*WHAT IS REQUIRED*.
Only a number is wanted: how many lines of the entries include the string "processing"?
RECORDS SHOWN section start
# RNA processing > organelle machinery > pre-mRNA splicing > mitochondrial RNA splicing > group-II intron splicing > type-II splicing factor (nMAT3/4)

Organism: Cenchrus purpureus
Source: MapMan bin assignment (PLAZA 5.0)

Genes assigned to this bin (4):
GWHGAORA029232 GWHGAORA029384 GWHGAORA057090 GWHGAORA057233

Identifier: 16.11.4.2.1.3
Parent terms: is a RNA processing > organelle machinery > pre-mRNA splicing > mitochondrial RNA splicing > group-II intron splicing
RECORDS SHOWN section end
*ANSWER TO THIS PROBLEM*.
2